What the exercise asks
Below are some records. Print all of them exactly as they appear.

Saved data entries:
--------------------
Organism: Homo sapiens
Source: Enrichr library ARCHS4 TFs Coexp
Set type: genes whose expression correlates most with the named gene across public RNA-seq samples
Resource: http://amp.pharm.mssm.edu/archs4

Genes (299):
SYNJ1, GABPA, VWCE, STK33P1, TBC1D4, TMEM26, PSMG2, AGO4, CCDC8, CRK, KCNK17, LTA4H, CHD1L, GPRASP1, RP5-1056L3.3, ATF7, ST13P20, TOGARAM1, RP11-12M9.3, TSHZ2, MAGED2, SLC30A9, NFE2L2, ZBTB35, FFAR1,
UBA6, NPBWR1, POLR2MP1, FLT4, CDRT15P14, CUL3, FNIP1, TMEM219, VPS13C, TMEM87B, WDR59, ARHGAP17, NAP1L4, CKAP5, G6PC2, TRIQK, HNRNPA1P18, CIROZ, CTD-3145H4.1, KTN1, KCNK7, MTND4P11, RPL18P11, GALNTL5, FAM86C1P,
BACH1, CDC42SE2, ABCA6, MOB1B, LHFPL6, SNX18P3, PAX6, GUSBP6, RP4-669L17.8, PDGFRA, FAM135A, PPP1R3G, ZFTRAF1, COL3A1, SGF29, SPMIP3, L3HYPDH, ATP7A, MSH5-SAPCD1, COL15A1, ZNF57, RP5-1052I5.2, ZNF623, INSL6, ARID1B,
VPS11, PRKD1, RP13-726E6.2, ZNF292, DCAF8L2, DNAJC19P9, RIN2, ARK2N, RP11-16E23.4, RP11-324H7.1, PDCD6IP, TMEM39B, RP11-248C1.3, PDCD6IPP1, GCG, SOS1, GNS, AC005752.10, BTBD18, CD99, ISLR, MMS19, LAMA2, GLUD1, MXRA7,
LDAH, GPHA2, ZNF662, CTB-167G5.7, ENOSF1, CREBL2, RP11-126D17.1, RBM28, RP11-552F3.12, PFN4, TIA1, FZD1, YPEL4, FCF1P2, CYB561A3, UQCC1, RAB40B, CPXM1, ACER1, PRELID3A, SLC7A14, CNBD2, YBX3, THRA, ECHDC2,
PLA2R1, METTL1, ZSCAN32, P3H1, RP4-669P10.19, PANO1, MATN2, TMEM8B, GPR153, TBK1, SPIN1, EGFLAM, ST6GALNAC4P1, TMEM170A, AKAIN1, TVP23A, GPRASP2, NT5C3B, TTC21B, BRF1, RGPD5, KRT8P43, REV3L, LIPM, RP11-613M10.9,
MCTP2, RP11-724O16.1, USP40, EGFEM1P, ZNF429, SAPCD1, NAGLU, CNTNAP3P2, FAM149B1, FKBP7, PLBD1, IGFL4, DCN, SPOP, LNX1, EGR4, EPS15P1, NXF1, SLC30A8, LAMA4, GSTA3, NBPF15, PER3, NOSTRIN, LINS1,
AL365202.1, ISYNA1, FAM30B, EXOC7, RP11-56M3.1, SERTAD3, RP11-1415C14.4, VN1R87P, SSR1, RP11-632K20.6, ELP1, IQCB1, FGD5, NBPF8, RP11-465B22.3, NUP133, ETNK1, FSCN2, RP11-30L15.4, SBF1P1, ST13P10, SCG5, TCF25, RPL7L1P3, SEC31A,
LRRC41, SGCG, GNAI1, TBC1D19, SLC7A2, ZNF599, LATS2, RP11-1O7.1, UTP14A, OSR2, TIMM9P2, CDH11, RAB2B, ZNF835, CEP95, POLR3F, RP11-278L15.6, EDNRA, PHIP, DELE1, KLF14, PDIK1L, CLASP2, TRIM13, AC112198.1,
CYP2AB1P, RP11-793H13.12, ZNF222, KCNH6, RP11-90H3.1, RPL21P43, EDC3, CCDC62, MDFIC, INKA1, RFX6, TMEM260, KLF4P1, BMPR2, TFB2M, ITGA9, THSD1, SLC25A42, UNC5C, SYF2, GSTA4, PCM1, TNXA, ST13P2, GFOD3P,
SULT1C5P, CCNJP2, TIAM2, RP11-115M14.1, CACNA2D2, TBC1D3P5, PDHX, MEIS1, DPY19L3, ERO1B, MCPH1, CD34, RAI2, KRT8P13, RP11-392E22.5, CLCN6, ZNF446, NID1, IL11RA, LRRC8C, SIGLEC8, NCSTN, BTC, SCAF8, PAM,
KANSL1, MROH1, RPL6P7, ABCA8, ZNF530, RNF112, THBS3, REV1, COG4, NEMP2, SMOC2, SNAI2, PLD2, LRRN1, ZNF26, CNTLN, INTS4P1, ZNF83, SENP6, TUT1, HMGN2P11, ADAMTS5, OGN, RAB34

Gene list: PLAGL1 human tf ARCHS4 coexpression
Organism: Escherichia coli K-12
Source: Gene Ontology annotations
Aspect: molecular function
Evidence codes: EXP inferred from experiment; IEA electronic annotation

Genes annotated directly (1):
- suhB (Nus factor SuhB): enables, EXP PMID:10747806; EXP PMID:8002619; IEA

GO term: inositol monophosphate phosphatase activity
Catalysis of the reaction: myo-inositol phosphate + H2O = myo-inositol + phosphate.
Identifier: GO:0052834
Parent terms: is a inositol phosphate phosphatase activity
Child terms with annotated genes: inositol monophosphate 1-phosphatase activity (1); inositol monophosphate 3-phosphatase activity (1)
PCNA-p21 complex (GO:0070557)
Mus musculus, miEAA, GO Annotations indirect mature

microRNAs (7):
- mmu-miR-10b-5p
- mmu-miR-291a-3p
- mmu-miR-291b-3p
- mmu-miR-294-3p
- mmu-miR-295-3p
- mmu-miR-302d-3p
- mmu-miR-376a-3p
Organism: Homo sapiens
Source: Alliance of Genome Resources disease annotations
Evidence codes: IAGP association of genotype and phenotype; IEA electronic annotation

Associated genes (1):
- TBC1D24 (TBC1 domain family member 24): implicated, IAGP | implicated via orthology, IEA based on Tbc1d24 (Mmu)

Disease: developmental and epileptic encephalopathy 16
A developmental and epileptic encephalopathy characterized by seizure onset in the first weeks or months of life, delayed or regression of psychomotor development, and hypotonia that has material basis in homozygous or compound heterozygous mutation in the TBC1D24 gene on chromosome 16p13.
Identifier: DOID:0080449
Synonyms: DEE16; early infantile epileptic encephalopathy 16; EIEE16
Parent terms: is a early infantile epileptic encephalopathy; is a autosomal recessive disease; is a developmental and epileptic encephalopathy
--------------------
Solution below
Organism: Homo sapiens
Source: Enrichr library ARCHS4 TFs Coexp
Set type: genes whose expression correlates most with the named gene across public RNA-seq samples
Resource: http://amp.pharm.mssm.edu/archs4

Genes (299):
SYNJ1, GABPA, VWCE, STK33P1, TBC1D4, TMEM26, PSMG2, AGO4, CCDC8, CRK, KCNK17, LTA4H, CHD1L, GPRASP1, RP5-1056L3.3, ATF7, ST13P20, TOGARAM1, RP11-12M9.3, TSHZ2, MAGED2, SLC30A9, NFE2L2, ZBTB35, FFAR1,
UBA6, NPBWR1, POLR2MP1, FLT4, CDRT15P14, CUL3, FNIP1, TMEM219, VPS13C, TMEM87B, WDR59, ARHGAP17, NAP1L4, CKAP5, G6PC2, TRIQK, HNRNPA1P18, CIROZ, CTD-3145H4.1, KTN1, KCNK7, MTND4P11, RPL18P11, GALNTL5, FAM86C1P,
BACH1, CDC42SE2, ABCA6, MOB1B, LHFPL6, SNX18P3, PAX6, GUSBP6, RP4-669L17.8, PDGFRA, FAM135A, PPP1R3G, ZFTRAF1, COL3A1, SGF29, SPMIP3, L3HYPDH, ATP7A, MSH5-SAPCD1, COL15A1, ZNF57, RP5-1052I5.2, ZNF623, INSL6, ARID1B,
VPS11, PRKD1, RP13-726E6.2, ZNF292, DCAF8L2, DNAJC19P9, RIN2, ARK2N, RP11-16E23.4, RP11-324H7.1, PDCD6IP, TMEM39B, RP11-248C1.3, PDCD6IPP1, GCG, SOS1, GNS, AC005752.10, BTBD18, CD99, ISLR, MMS19, LAMA2, GLUD1, MXRA7,
LDAH, GPHA2, ZNF662, CTB-167G5.7, ENOSF1, CREBL2, RP11-126D17.1, RBM28, RP11-552F3.12, PFN4, TIA1, FZD1, YPEL4, FCF1P2, CYB561A3, UQCC1, RAB40B, CPXM1, ACER1, PRELID3A, SLC7A14, CNBD2, YBX3, THRA, ECHDC2,
PLA2R1, METTL1, ZSCAN32, P3H1, RP4-669P10.19, PANO1, MATN2, TMEM8B, GPR153, TBK1, SPIN1, EGFLAM, ST6GALNAC4P1, TMEM170A, AKAIN1, TVP23A, GPRASP2, NT5C3B, TTC21B, BRF1, RGPD5, KRT8P43, REV3L, LIPM, RP11-613M10.9,
MCTP2, RP11-724O16.1, USP40, EGFEM1P, ZNF429, SAPCD1, NAGLU, CNTNAP3P2, FAM149B1, FKBP7, PLBD1, IGFL4, DCN, SPOP, LNX1, EGR4, EPS15P1, NXF1, SLC30A8, LAMA4, GSTA3, NBPF15, PER3, NOSTRIN, LINS1,
AL365202.1, ISYNA1, FAM30B, EXOC7, RP11-56M3.1, SERTAD3, RP11-1415C14.4, VN1R87P, SSR1, RP11-632K20.6, ELP1, IQCB1, FGD5, NBPF8, RP11-465B22.3, NUP133, ETNK1, FSCN2, RP11-30L15.4, SBF1P1, ST13P10, SCG5, TCF25, RPL7L1P3, SEC31A,
LRRC41, SGCG, GNAI1, TBC1D19, SLC7A2, ZNF599, LATS2, RP11-1O7.1, UTP14A, OSR2, TIMM9P2, CDH11, RAB2B, ZNF835, CEP95, POLR3F, RP11-278L15.6, EDNRA, PHIP, DELE1, KLF14, PDIK1L, CLASP2, TRIM13, AC112198.1,
CYP2AB1P, RP11-793H13.12, ZNF222, KCNH6, RP11-90H3.1, RPL21P43, EDC3, CCDC62, MDFIC, INKA1, RFX6, TMEM260, KLF4P1, BMPR2, TFB2M, ITGA9, THSD1, SLC25A42, UNC5C, SYF2, GSTA4, PCM1, TNXA, ST13P2, GFOD3P,
SULT1C5P, CCNJP2, TIAM2, RP11-115M14.1, CACNA2D2, TBC1D3P5, PDHX, MEIS1, DPY19L3, ERO1B, MCPH1, CD34, RAI2, KRT8P13, RP11-392E22.5, CLCN6, ZNF446, NID1, IL11RA, LRRC8C, SIGLEC8, NCSTN, BTC, SCAF8, PAM,
KANSL1, MROH1, RPL6P7, ABCA8, ZNF530, RNF112, THBS3, REV1, COG4, NEMP2, SMOC2, SNAI2, PLD2, LRRN1, ZNF26, CNTLN, INTS4P1, ZNF83, SENP6, TUT1, HMGN2P11, ADAMTS5, OGN, RAB34

Gene list: PLAGL1 human tf ARCHS4 coexpression
Organism: Escherichia coli K-12
Source: Gene Ontology annotations
Aspect: molecular function
Evidence codes: EXP inferred from experiment; IEA electronic annotation

Genes annotated directly (1):
- suhB (Nus factor SuhB): enables, EXP PMID:10747806; EXP PMID:8002619; IEA

GO term: inositol monophosphate phosphatase activity
Catalysis of the reaction: myo-inositol phosphate + H2O = myo-inositol + phosphate.
Identifier: GO:0052834
Parent terms: is a inositol phosphate phosphatase activity
Child terms with annotated genes: inositol monophosphate 1-phosphatase activity (1); inositol monophosphate 3-phosphatase activity (1)
PCNA-p21 complex (GO:0070557)
Mus musculus, miEAA, GO Annotations indirect mature

microRNAs (7):
- mmu-miR-10b-5p
- mmu-miR-291a-3p
- mmu-miR-291b-3p
- mmu-miR-294-3p
- mmu-miR-295-3p
- mmu-miR-302d-3p
- mmu-miR-376a-3p
Organism: Homo sapiens
Source: Alliance of Genome Resources disease annotations
Evidence codes: IAGP association of genotype and phenotype; IEA electronic annotation

Associated genes (1):
- TBC1D24 (TBC1 domain family member 24): implicated, IAGP | implicated via orthology, IEA based on Tbc1d24 (Mmu)

Disease: developmental and epileptic encephalopathy 16
A developmental and epileptic encephalopathy characterized by seizure onset in the first weeks or months of life, delayed or regression of psychomotor development, and hypotonia that has material basis in homozygous or compound heterozygous mutation in the TBC1D24 gene on chromosome 16p13.
Identifier: DOID:0080449
Synonyms: DEE16; early infantile epileptic encephalopathy 16; EIEE16
Parent terms: is a early infantile epileptic encephalopathy; is a autosomal recessive disease; is a developmental and epileptic encephalopathy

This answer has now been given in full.